Apart, check for news that could have led to their downfall. If the market has been bearish for a prolonged phase, check for the funds’ performance when the market was at its peak.
Avoid thematic funds
In a bid to earn high returns, many investors allocate a major part of their earnings to sectoral or thematic funds. It is common for individuals to invest in sectoral or thematic funds based on their short-term bullish outlook on specific sectors. However, over time, if your portfolio becomes overcrowded with multiple sectoral funds, it is wise to consider exiting a significant portion of them. While sector funds may seem appealing for the potential of accumulating a larger corpus quickly, most individuals do not require them for long-term financial goals.
No NFOs, please!
Mutual funds are queuing up with new fund offers (NFOs) every week. So many investors are enticed to put their money in them thinking that they would benefit from the lower net asset value (NAV) in the long run. However, this wrong thinking has caused many investors to continue with non-performing funds.

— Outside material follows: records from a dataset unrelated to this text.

Iron sulfur cluster biogenesis
Homo sapiens, Harmonizome dataset WikiPathways Pathways 2024

Link: https://www.wikipathways.org/pathways/WP5152.html
Set type: pathway
Association: protein-pathway associations from curated pathways
Measurement: association by literature curation

Genes (15):
- ABCB7 (ATP binding cassette subfamily B member 7)
- CIAO2B (cytosolic iron-sulfur assembly component 2B)
- FDX1 (ferredoxin 1)
- FDXR (ferredoxin reductase)
- FXN (frataxin)
- GLRX5 (glutaredoxin 5)
- HSCB (HscB mitochondrial iron-sulfur cluster cochaperone)
- HSPA9 (heat shock protein family A (Hsp70) member 9)
- ISCU (iron-sulfur cluster assembly enzyme)
- LYRM4 (LYR motif containing 4)
- NARF (nuclear prelamin A recognition factor)
- NFS1 (NFS1 cysteine desulfurase)
- NFU1 (NFU1 iron-sulfur cluster scaffold)
- NUBP1 (NUBP iron-sulfur cluster assembly factor 1, cytosolic)
- NUBP2 (NUBP iron-sulfur cluster assembly factor 2, cytosolic)
Organism: Mus musculus
Source: TransmiR v3, ChIP-seq

Level 1: binding at a predicted promoter (1):
- mmu-mir-6236

Transcription factor: Kdm3b (KDM3B lysine (K)-specific demethylase 3B)
Transcription factor: Foxa2 (forkhead box A2)
Organism: Mus musculus
Source: TFLink, small- and large-scale evidence (part 2 of 4)

Targets, continued:
Dynlt4, Dyrk1a, Dyrk1b, Dyrk2, Dyrk3, Dysf, Dzank1, Dzip1l, Dzip3, E030025P04Rik, E030030I06Rik, E130114P18Rik, E130116L18Rik, E130208F15Rik, E2f1, E2f2, E2f3, E2f4, E2f5, E2f6, E2f7, E2f8, E4f1, Eaf1, Eaf2,
Eapp, Ears2, Ebag9, Ebf1, Ebf2, Ebf3, Ebf4, Ebna1bp2, Ebp, Ebpl, Ecd, Ece1, Ece2, Ecel1, Ech1, Echdc1, Echdc2, Echdc3, Echs1, Eci1, Eci2, Eci3, Ecm1, Ecpas, Ecrg4,
Ecscr, Ecsit, Ect2, Eda, Eda2r, Edar, Edaradd, Edc3, Edc4, Edem1, Edem2, Edem3, Edf1, Edn3, Ednra, Ednrb, Edrf1, Eea1, Eed, Eef1a1, Eef1akmt1, Eef1akmt2, Eef1akmt3, Eef1akmt4, Eef1b2,
Eef1d, Eef1e1, Eef1g, Eef2, Eef2k, Eef2kmt, Eefsec, Eeig1, Eeig2, Eepd1, Efcab11, Efcab12, Efcab14, Efcab5, Efcab6, Efcab7, Efcab9, Efcc1, Efemp1, Efemp2, Efhc1, Efhc2, Efhd2, Efl1, Efna1,
Efna2, Efna3, Efna5, Efnb1, Efnb2, Efr3a, Efs, Eftud2, Egf, Egfem1, Egfl7, Egflam, Egfr, Egln1, Egln2, Egln3, Egr1, Egr2, Egr3, Egr4, Ehbp1, Ehd1, Ehd2, Ehd3, Ehd4,
Ehhadh, Ehmt1, Ehmt2, Ei24, Eid1, Eid2, Eid2b, Eif1, Eif1a, Eif1ad, Eif1b, Eif2a, Eif2ak1, Eif2ak2, Eif2ak3, Eif2ak4, Eif2b1, Eif2b2, Eif2b3, Eif2b4, Eif2b5, Eif2d, Eif2s1, Eif2s2, Eif2s3x,
Eif3a, Eif3b, Eif3c, Eif3d, Eif3e, Eif3f, Eif3g, Eif3h, Eif3i, Eif3j1, Eif3k, Eif3l, Eif3m, Eif4a1, Eif4a2, Eif4a3, Eif4b, Eif4e, Eif4e2, Eif4e3, Eif4ebp1, Eif4ebp2, Eif4ebp3, Eif4enif1, Eif4g1,
Eif4g2, Eif4g3, Eif4h, Eif5, Eif5a, Eif5a2, Eif5b, Eif6, Eipr1, Elac1, Elac2, Elapor1, Elapor2, Elavl1, Elavl2, Elavl4, Elf1, Elf2, Elf3, Elf5, Elk1, Elk3, Elk4, Ell, Ell2,
Ell3, Elmo1, Elmo2, Elmo3, Elmod2, Elmod3, Eln, Eloa, Eloc, Elof1, Elovl1, Elovl2, Elovl5, Elovl6, Elovl7, Elp1, Elp2, Elp3, Elp4, Elp5, Elp6, Emb, Emc1, Emc10, Emc2,
Emc3, Emc4, Emc6, Emc7, Emc8, Emc9, Eme1, Eme2, Emg1, Emid1, Eml1, Eml2, Eml3, Eml4, Eml6, Emp1, Emsy, Emx2, Enah, Enc1, Endod1, Endog, Endov, Eng, Engase,
Enho, Enkd1, Enkur, Eno1, Eno2, Eno4, Enoph1, Enox1, Enox2, Enpep, Enpp3, Enpp4, Enpp5, Ensa, Entpd1, Entpd3, Entpd5, Entpd6, Entpd7, Entpd8, Entr1, Entrep1, Entrep3, Eny2, Eogt,
Eomes, Ep300, Ep400, Epas1, Epb41, Epb41l1, Epb41l2, Epb41l4a, Epb41l4b, Epb41l5, Epc1, Epc2, Epcam, Epdr1, Epg5, Epha1, Epha2, Epha3, Epha4, Epha6, Epha7, Ephb1, Ephb2, Ephb3, Ephb4,
Ephb6, Ephx3, Ephx4, Epm2a, Epm2aip1, Epn1, Epn2, Epn3, Epo, Epop, Epor, Eprs1, Eps15, Eps15l1, Eps8, Eps8l1, Eps8l2, Eral1, Erap1, Erbb2, Erbb3, Erbin, Erc1, Erc2, Ercc1,
Ercc2, Ercc3, Ercc4, Ercc5, Ercc6, Ercc6l2, Ercc8, Erfe, Erg28, Ergic1, Ergic2, Ergic3, Erh, Eri1, Eri2, Eri3, Erich1, Erich2, Erich5, Erich6, Erlec1, Erlin1, Erlin2, Erln, Ermap,
Ermn, Ermp1, Ern1, Ero1a, Ero1b, Erp27, Erp29, Erp44, Errfi1, Esam, Esco1, Esco2, Esd, Esf1, Esp6, Espl1, Espn, Espnl, Esr1, Esr2, Esrp1, Esrp2, Esrra, Esrrg, Ess2,
Esyt1, Esyt2, Etaa1, Etf1, Etfa, Etfb, Etfbkmt, Etfdh, Etfrf1, Etl4, Etnk1, Etnk2, Etnppl, Ets1, Ets2, Etv1, Etv3, Etv4, Etv5, Etv6, Eva1a, Eva1b, Eva1c, Evc2, Evi5,
Evi5l, Evpl, Evx1, Ewsr1, Exd1, Exd2, Exo1, Exo5, Exoc1, Exoc2, Exoc3, Exoc4, Exoc5, Exoc6b, Exoc7, Exoc8, Exog, Exosc1, Exosc10, Exosc2, Exosc3, Exosc4, Exosc5, Exosc7, Exosc8,
Exosc9, Exph5, Ext1, Ext2, Extl1, Extl2, Extl3, Eya1, Eya2, Eya3, Ezh1, Ezh2, Ezr, F10, F11, F11r, F13b, F2, F2rl1, F5, F7, F8, F830045P16Rik, F8a, F9,
Faah, Faap100, Faap20, Faap24, Fabp1, Fabp2, Fabp5, Fadd, Fads2, Fads6, Faf1, Faf2, Fah, Fahd1, Fahd2a, Faim, Fam107a, Fam107b, Fam110a, Fam110b, Fam110c, Fam110d, Fam111a, Fam114a1, Fam114a2,
Fam117a, Fam117b, Fam120a, Fam120b, Fam124a, Fam124b, Fam131a, Fam131c, Fam133b, Fam135a, Fam13a, Fam13b, Fam13c, Fam149a, Fam149b, Fam151b, Fam161a, Fam161b, Fam162a, Fam167a, Fam168a, Fam168b, Fam169b, Fam171a1, Fam171b,
Fam174a, Fam174b, Fam174c, Fam180a, Fam181b, Fam184a, Fam185a, Fam187b, Fam193a, Fam193b, Fam204a, Fam20a, Fam20b, Fam20c, Fam216a, Fam217b, Fam219a, Fam219b, Fam220a, Fam221a, Fam221b, Fam222a, Fam222b, Fam227a, Fam227b,
Fam228b, Fam229b, Fam234a, Fam234b, Fam241b, Fam32a, Fam3a, Fam3c, Fam3d, Fam43a, Fam43b, Fam47e, Fam50a, Fam50b, Fam53a, Fam53b, Fam53c, Fam72a, Fam76a, Fam76b, Fam78b, Fam81a, Fam89b, Fam8a1, Fam90a1b,
Fam91a1, Fam98a, Fam98b, Fan1, Fanca, Fancb, Fancc, Fancd2, Fancf, Fancg, Fanci, Fancl, Fancm, Fank1, Fap, Far1, Farp1, Farp2, Fars2, Farsa, Fas, Fasn, Fastk, Fastkd1, Fastkd2,
Fastkd3, Fastkd5, Fat1, Fate1, Fau, Faxc, Fbf1, Fbh1, Fbl, Fblim1, Fbll1, Fbln1, Fbln2, Fbln5, Fbln7, Fbn1, Fbp1, Fbp2, Fbrsl1, Fbxl12, Fbxl13, Fbxl14, Fbxl15, Fbxl16, Fbxl17,
Fbxl18, Fbxl19, Fbxl2, Fbxl20, Fbxl22, Fbxl3, Fbxl4, Fbxl5, Fbxl6, Fbxl7, Fbxl8, Fbxl9, Fbxo10, Fbxo11, Fbxo16, Fbxo17, Fbxo21, Fbxo22, Fbxo24, Fbxo25, Fbxo27, Fbxo28, Fbxo30, Fbxo31, Fbxo32,
Fbxo33, Fbxo34, Fbxo36, Fbxo38, Fbxo4, Fbxo42, Fbxo43, Fbxo45, Fbxo46, Fbxo47, Fbxo48, Fbxo5, Fbxo6, Fbxo7, Fbxo8, Fbxo9, Fbxw11, Fbxw13, Fbxw17, Fbxw2, Fbxw4, Fbxw5, Fbxw7, Fbxw8, Fbxw9,
Fcf1, Fcgr3, Fcgrt, Fcho2, Fchsd1, Fchsd2, Fcmr, Fcna, Fcrl1, Fcsk, Fdft1, Fdps, Fdx1, Fdx2, Fdxacb1, Fdxr, Fech, Fem1a, Fem1b, Fem1c, Fen1, Fer1l4, Fer1l6, Ferd3l, Fermt1,
Fermt2, Fermt3, Ferry3, Fetub, Fev, Fez1, Fezf1, Ffar1, Ffar2, Ffar4, Fga, Fgb, Fgd2, Fgd4, Fgd6, Fgf1, Fgf12, Fgf15, Fgf16, Fgf18, Fgf2, Fgf20, Fgf22, Fgf7, Fgf8,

The NFOs when launched only discuss the asset allocation but do not divulge details of which stocks they would invest in, thus, leaving investors clueless about the funds’ possible performance in the future.
If your portfolio consists of an excessive number of funds, it is crucial to exercise caution when conducting a portfolio clean-up. Gradually and systematically existing schemes over a period of time can help minimise, if not eliminate, the impact of taxes and exit loads. It is important to prioritise a careful and strategic approach to ensure a smooth transition while minimising any associated costs.
If you intend to streamline and reorganise your disorganised and haphazardly planned portfolio, take action now. It is better to address this issue late rather than never. Your investment portfolio should align with your financial objectives. Choosing mutual funds randomly out of curiosity or greed will not yield any substantial benefits.